• _LISTED RECORDS_
━━━━━━━━━━━━━━━━━━━━

Phytohormone action > salicylic acid > conjugation and degradation > salicylic acid 3-hydroxylase (DLO)
Cucumis sativus, MapMan bin assignment (MapMan store resource 536)

Identifier: 11.8.3.4
Parent terms: is a Phytohormone action > salicylic acid > conjugation and degradation

Genes assigned to this bin (1):
- csav3_5g001480
Organism: Chenopodium quinoa
Source: MapMan bin assignment (MapMan store resource 546)

Genes assigned to this bin (2):
- aur62004413-ra
- aur62022619-ra

MapMan bin: Coenzyme metabolism > coenzyme A biosynthesis > pantothenate biosynthesis > ketopantoate hydroxymethyltransferase (PanB)
Identifier: 7.4.1.1
Parent terms: is a Coenzyme metabolism > coenzyme A biosynthesis > pantothenate biosynthesis
# Purine metabolism - Janibacter cremeus
KEGG pathway jcr00230
Organism: Janibacter cremeus (Prokaryotes > Bacteria > Actinomycetota > Janibacter)
Class: Metabolism > Nucleotide metabolism

De novo purine biosynthesis, PRPP + glutamine => IMP (module M00048, complete in this genome)
Step 1: 5-Phospho-alpha-D-ribose 1-diphosphate + L-Glutamine => 5-Phosphoribosylamine. 5-Phosphoribosylamine + Diphosphate + L-Glutamate <=> L-Glutamine + 5-Phospho-alpha-D-ribose 1-diphosphate + H2O (R01072, EC 2.4.2.14). Catalysed by amidophosphoribosyltransferase: purF (O9K63_13710).
Step 2: 5-Phosphoribosylamine => 5'-Phosphoribosylglycinamide. ATP + 5-Phosphoribosylamine + Glycine <=> ADP + Orthophosphate + 5'-Phosphoribosylglycinamide (R04144, EC 6.3.4.13). Catalysed by phosphoribosylamine---glycine ligase: purD (O9K63_13565).
Step 3: 5'-Phosphoribosylglycinamide => 5'-Phosphoribosyl-N-formylglycinamide. 10-Formyltetrahydrofolate + 5'-Phosphoribosylglycinamide <=> Tetrahydrofolate + 5'-Phosphoribosyl-N-formylglycinamide (R04325, EC 2.1.2.2). Catalysed by phosphoribosylglycinamide formyltransferase 1: purN (O9K63_08040).
Step 4: 5'-Phosphoribosyl-N-formylglycinamide => 2-(Formamido)-N1-(5'-phosphoribosyl)acetamidine. ATP + 5'-Phosphoribosyl-N-formylglycinamide + L-Glutamine + H2O <=> ADP + Orthophosphate + 2-(Formamido)-N1-(5'-phosphoribosyl)acetamidine + L-Glutamate (R04463, EC 6.3.5.3). Catalysed by phosphoribosylformylglycinamidine synthase subunit PurS: purS (O9K63_13640); phosphoribosylformylglycinamidine synthase subunit PurQ / glutaminase: purQ (O9K63_13645); phosphoribosylformylglycinamidine synthase subunit PurL: purL (O9K63_13650).
Step 5: 2-(Formamido)-N1-(5'-phosphoribosyl)acetamidine => Aminoimidazole ribotide. ATP + 2-(Formamido)-N1-(5'-phosphoribosyl)acetamidine <=> ADP + Orthophosphate + Aminoimidazole ribotide (R04208, EC 6.3.3.1). Catalysed by phosphoribosylformylglycinamidine cyclo-ligase: purM (O9K63_13715).
Step 6: Aminoimidazole ribotide => 5-Carboxyamino-1-(5-phospho-D-ribosyl)imidazole. ATP + Aminoimidazole ribotide + HCO3- <=> ADP + Orthophosphate + 5-Carboxyamino-1-(5-phospho-D-ribosyl)imidazole (R07404, EC 6.3.4.18). Catalysed by 5-(carboxyamino)imidazole ribonucleotide synthase: O9K63_07760.
Step 7: 5-Carboxyamino-1-(5-phospho-D-ribosyl)imidazole <=> 1-(5-Phospho-D-ribosyl)-5-amino-4-imidazolecarboxylate (R07405, EC 5.4.99.18). Catalysed by 5-(carboxyamino)imidazole ribonucleotide mutase: purE (O9K63_07755).
Step 8: 1-(5-Phospho-D-ribosyl)-5-amino-4-imidazolecarboxylate <=> 1-(5'-Phosphoribosyl)-5-amino-4-(N-succinocarboxamide)-imidazole. ATP + 1-(5-Phospho-D-ribosyl)-5-amino-4-imidazolecarboxylate + L-Aspartate <=> ADP + Orthophosphate + 1-(5'-Phosphoribosyl)-5-amino-4-(N-succinocarboxamide)-imidazole (R04591, EC 6.3.2.6). Catalysed by phosphoribosylaminoimidazole-succinocarboxamide synthase: O9K63_13590.
Step 9: 1-(5'-Phosphoribosyl)-5-amino-4-(N-succinocarboxamide)-imidazole <=> 1-(5'-Phosphoribosyl)-5-amino-4-imidazolecarboxamide. 1-(5'-Phosphoribosyl)-5-amino-4-(N-succinocarboxamide)-imidazole <=> Fumarate + 1-(5'-Phosphoribosyl)-5-amino-4-imidazolecarboxamide (R04559, EC 4.3.2.2). Catalysed by adenylosuccinate lyase: purB (O9K63_10250).
Step 10: 1-(5'-Phosphoribosyl)-5-amino-4-imidazolecarboxamide => 1-(5'-Phosphoribosyl)-5-formamido-4-imidazolecarboxamide. 10-Formyltetrahydrofolate + 1-(5'-Phosphoribosyl)-5-amino-4-imidazolecarboxamide <=> Tetrahydrofolate + 1-(5'-Phosphoribosyl)-5-formamido-4-imidazolecarboxamide (R04560, EC 2.1.2.3). Catalysed by phosphoribosylaminoimidazolecarboxamide formyltransferase / IMP cyclohydrolase: purH (O9K63_08035).
Step 11: 1-(5'-Phosphoribosyl)-5-formamido-4-imidazolecarboxamide <=> IMP. IMP + H2O <=> 1-(5'-Phosphoribosyl)-5-formamido-4-imidazolecarboxamide (R01127, EC 3.5.4.10). Catalysed by phosphoribosylaminoimidazolecarboxamide formyltransferase / IMP cyclohydrolase: purH.
# RNA polymerase - Dickeya lacustris
KEGG pathway dlc03020
Organism: Dickeya lacustris (Prokaryotes > Bacteria > Enterobacteria > Dickeya)
Class: Genetic Information Processing > Transcription

Genes
rpoB (O1Q98_10295): DNA-directed RNA polymerase subunit beta [K03043; EC 2.7.7.6]
rpoC (O1Q98_10290): DNA-directed RNA polymerase subunit beta' [K03046; EC 2.7.7.6]
rpoA (O1Q98_13735): DNA-directed RNA polymerase subunit alpha [K03040; EC 2.7.7.6]
rpoZ (O1Q98_11400): DNA-directed RNA polymerase subunit omega [K03060; EC 2.7.7.6]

━━━━━━━━━━━━━━━━━━━━

• _ACTION ITEM_
Which lines of the listing above hold the word "KEGG"? Copy each of them.

• _RESPONSE FOR THIS EXERCISE_
KEGG pathway jcr00230
KEGG pathway dlc03020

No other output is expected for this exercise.